A première vue, cela pourra paraître comme du cinéma de petit malin, mais Park Chan-wook surprend en pensant sa mise en scène pour accentuer cet effet de manipulation. Avec
The Handmaiden, on est loin de la belle coquille vide, tant la réalisation crée du sens de façon jusqu'au-boutiste. Ainsi, un micro-détail tel qu'une servante se cognant le pied contre un mur en arrière-plan devient un moyen pour le cinéaste de situer temporellement une scène, pendant qu'un surcadrage s'avère être une façon de se jouer du spectateur, en lui faisant croire que le plan est là uniquement pour isoler dans le cadre deux personnages, alors que finalement l'enjeu de ce choix est de cacher une information vitale au public. Les deux premières parties de
The Handmaiden ne fonctionnent donc quasiment que sur ce principe franchement jouissif dès que l'on se rend compte de son existence, et comme
Thirst l'écriture des personnages n'est pas en reste puisque l'empathie est vite créé avec les deux personnages féminins, dont la relation est à la fois touchante, tragique et drôle. En parlant de rire, il est à noter que de la totalité des films de Park Chan-wook,
The Handmaiden est certainement celui qui maîtrise le mieux le registre comique. Si le changement de ton n'est pas forcément une habitude du réalisateur (contrairement à un Bong Joon-ho), il s'avère ici plutôt bien utilisé, avec notamment quelques gags inattendus et une gestion fabuleuse du hors-champ (le plan qui ouvre la séquence de la pendaison, une façon caractéristique de Park Chan-wook de créer le rire par l'image). A cela s'ajoute les délires habituels du cinéaste coréen, où le sexe peut prendre ici une direction autant touchante que malsaine, encore une fois, ceux qui ont appréciés la tension sexuelle de
Thirst ou
Stoker devront sûrement y trouver leur compte.

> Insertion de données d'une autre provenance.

Folate biosynthesis in an organism or community that the file does not name
Subsystem of bin86.mdl (vicru93/Community-scale-metabolic-modelling-in-AD), a genome-scale metabolic model of an organism or community that the file does not name. It holds 11 reactions and 16 genes.
The model file names no subsystems; reactions are grouped by the subsystem or pathway that their identifiers have in BiGG, VMH, KEGG or MetaCyc.

- H2O + GTP => Formamidopyrimidine nucleoside triphosphate in the cytosol. GTP 8,9-hydrolase (EC 3.5.4.16), encoded by bin86.fa_assembly.RAST.CDS.1746. KEGG R00428; MetaNetX MNXR138935.
- H2O + Formamidopyrimidine nucleoside triphosphate <=> Formate + H+ + 2,5-Diaminopyrimidine nucleoside triphosphate in the cytosol. formamidopyrimidine nucleoside triphosphate amidohydrolase (EC 3.5.4.16), encoded by bin86.fa_assembly.RAST.CDS.1746. KEGG R05046; MetaNetX MNXR138945.
- 2,5-Diaminopyrimidine nucleoside triphosphate <=> 2,5-Diamino-6-(5'-triphosphoryl-3',4'-trihydroxy-2'-oxopentyl)- amino-4-oxopyrimidine in the cytosol. 2,5-Diaminopyrimidine nucleoside triphosphate mutase (EC 3.5.4.16), encoded by bin86.fa_assembly.RAST.CDS.1746. KEGG R05048; MetaNetX MNXR105383.
- 2,5-Diamino-6-(5'-triphosphoryl-3',4'-trihydroxy-2'-oxopentyl)- amino-4-oxopyrimidine => H2O + 7,8-Dihydroneopterin 3'-triphosphate in the cytosol. 2-Amino-4-hydroxy-6-(erythro-1,2,3-trihydroxypropyl) dihydropteridine triphosphate hydrolase (EC 3.5.4.16), encoded by bin86.fa_assembly.RAST.CDS.1746. KEGG R04639; MetaNetX MNXR105370.
- 3 H2O + 7,8-Dihydroneopterin 3'-triphosphate => 3 Phosphate + 3 H+ + Dihydroneopterin in the cytosol. 2-Amino-4-hydroxy-6-(erythro-1,2,3-trihydroxypropyl) dihydropteridine triphosphate phosphohydrolase (alkaline optimum) (EC 3.1.3.1), encoded by bin86.fa_assembly.RAST.CDS.1454 and bin86.fa_assembly.RAST.CDS.1522 and bin86.fa_assembly.RAST.CDS.2138 and bin86.fa_assembly.RAST.CDS.1522_mRNA and bin86.fa_assembly.RAST.CDS.1454_mRNA and bin86.fa_assembly.RAST.CDS.382 and bin86.fa_assembly.RAST.CDS.2138_mRNA and bin86.fa_assembly.RAST.CDS.382_mRNA. KEGG R04620; MetaNetX MNXR139295.
- Dihydroneopterin => Glycolaldehyde + 6-hydroxymethyl dihydropterin in the cytosol. 2-amino-4-hydroxy-6-(D-erythro-1,2,3-trihydroxypropyl)-7,8-dihydropteridine glycolaldehyde-lyase (EC 4.1.2.25), no gene assigned. Rhea 10543, 10541; KEGG R03504; MetaNetX MNXR125603.
- ATP + 6-hydroxymethyl dihydropterin => AMP + H+ + 2-Amino-4-hydroxy-6-hydroxymethyl-7-8-dihydropteridinediphosphate in the cytosol. ATP:2-amino-4-hydroxy-6-hydroxymethyl-7,8-dihydropteridine 6'-pyrophosphotransferase (EC 2.7.6.3), encoded by bin86.fa_assembly.RAST.CDS.1238_mRNA and bin86.fa_assembly.RAST.CDS.1238. Rhea 11415, 11413; KEGG R03503; MetaNetX MNXR100694, MNXR141999.
- ABEE + 2-Amino-4-hydroxy-6-hydroxymethyl-7-8-dihydropteridinediphosphate => PPi + H+ + Dihydropteroate in the cytosol. 2-amino-4-hydroxy-6-hydroxymethyl-7,8-dihydropteridine-diphosphate:4-aminobenzoate 2-amino-4-hydroxydihydropteridine-6-methenyltransferase (EC 2.5.1.15), encoded by (bin86.fa_assembly.RAST.CDS.2100 and bin86.fa_assembly.RAST.CDS.1203 and bin86.fa_assembly.RAST.CDS.2100_mRNA and bin86.fa_assembly.RAST.CDS.1203_mRNA) or (bin86.fa_assembly.RAST.CDS.1238_mRNA and bin86.fa_assembly.RAST.CDS.1238). Rhea 19952, 19950; KEGG R03067; MetaNetX MNXR138241, MNXR138353.
- ABEE + 6-hydroxymethyl dihydropterin <=> H2O + Dihydropteroate in the cytosol. 2-amino-4-hydroxy-6-hydroxymethyl-7,8-dihydropteridine:4-aminobenzoate 2-amino-4-hydroxydihydropteridine-6-methenyltransferase (EC 2.5.1.15), encoded by (bin86.fa_assembly.RAST.CDS.2100 and bin86.fa_assembly.RAST.CDS.1203 and bin86.fa_assembly.RAST.CDS.2100_mRNA and bin86.fa_assembly.RAST.CDS.1203_mRNA) or (bin86.fa_assembly.RAST.CDS.1238_mRNA and bin86.fa_assembly.RAST.CDS.1238). Rhea 30890; KEGG R03066; MetaNetX MNXR140386, MNXR139168.
- ATP + L-Glutamate + Dihydropteroate => ADP + Phosphate + H+ + Dihydrofolate in the cytosol. 7,8-dihydropteroate:L-glutamate ligase (ADP-forming) (EC 6.3.2.17, 6.3.2.12), encoded by bin86.fa_assembly.RAST.CDS.76. Rhea 23587, 23585; KEGG R02237; MetaNetX MNXR140043, MNXR138234.
- ATP + L-Glutamate + Tetrahydrofolate => ADP + Phosphate + H+ + THF-L-glutamate in the cytosol. Tetrahydrofolate:L-glutamate gamma-ligase (ADP-forming) (EC 6.3.2.17), encoded by bin86.fa_assembly.RAST.CDS.76. KEGG R00942; MetaNetX MNXR139015.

Du coup, entre une écriture étonnante (qui utilise très bien la contexte d'occupation japonaise, notamment à travers le jeu de la langue), une mise en scène virtuose (ces travellings de malade et cette façon de filmer des dialogues en plan-séquence avec la gestion du flou
), une composition musicale de qualité (j'ignore qui est la compositeur, mais c'est sublime), une direction artistique irréprochable et un casting franchement inspiré (mention spéciale à la coréenne toute mimi
et à Ha Jeong-woo toujours ausis bon),
The Handmaiden avait tout pour s'imposer comme un des meilleurs films de son réalisateur. Pourtant, et à ma plus grande déception, il s'avère que la troisième partie s'avère être franchement indigne par moment de ce qui a précédé. Raccourcis scénaristiques foireux (l'évasion de l'asile et les retrouvailles), scènes étirées pour pas grand chose et traitement grandiloquent, le film se conclut sur une note sacrément amère qui, en plus, gâche certains aspects jusque là très réussis du film (la représentation du sexe d'une part, mais aussi le délire autour du sous-sol, qui était très bien en hors-champ et dont la révélation s'avère foireuse). Un troisième et ultime acte douteux qui gâche en partie le fort potentiel du métrage, qui aurait pu aisément figurer parmi les grandes réussites de Park Chan-wook. En l'état, il reste un film aux qualités indéniables, à l'ambiance indissociable de son réalisateur mais à qui il manque une conclusion aussi réussie que les deux premiers tiers.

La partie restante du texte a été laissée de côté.